### GIVEN INFORMATION
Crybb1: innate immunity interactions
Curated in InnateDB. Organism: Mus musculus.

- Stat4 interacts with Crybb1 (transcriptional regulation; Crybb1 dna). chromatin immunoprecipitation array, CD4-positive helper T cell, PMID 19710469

### INSTRUCTIONS TO FOLLOW
Give back exactly the lines from the one that contains "Curated in InnateDB. Organism: Mus musculus." to the end of the data above, both of those lines included.

### TASK RESPONSE
Curated in InnateDB. Organism: Mus musculus.

- Stat4 interacts with Crybb1 (transcriptional regulation; Crybb1 dna). chromatin immunoprecipitation array, CD4-positive helper T cell, PMID 19710469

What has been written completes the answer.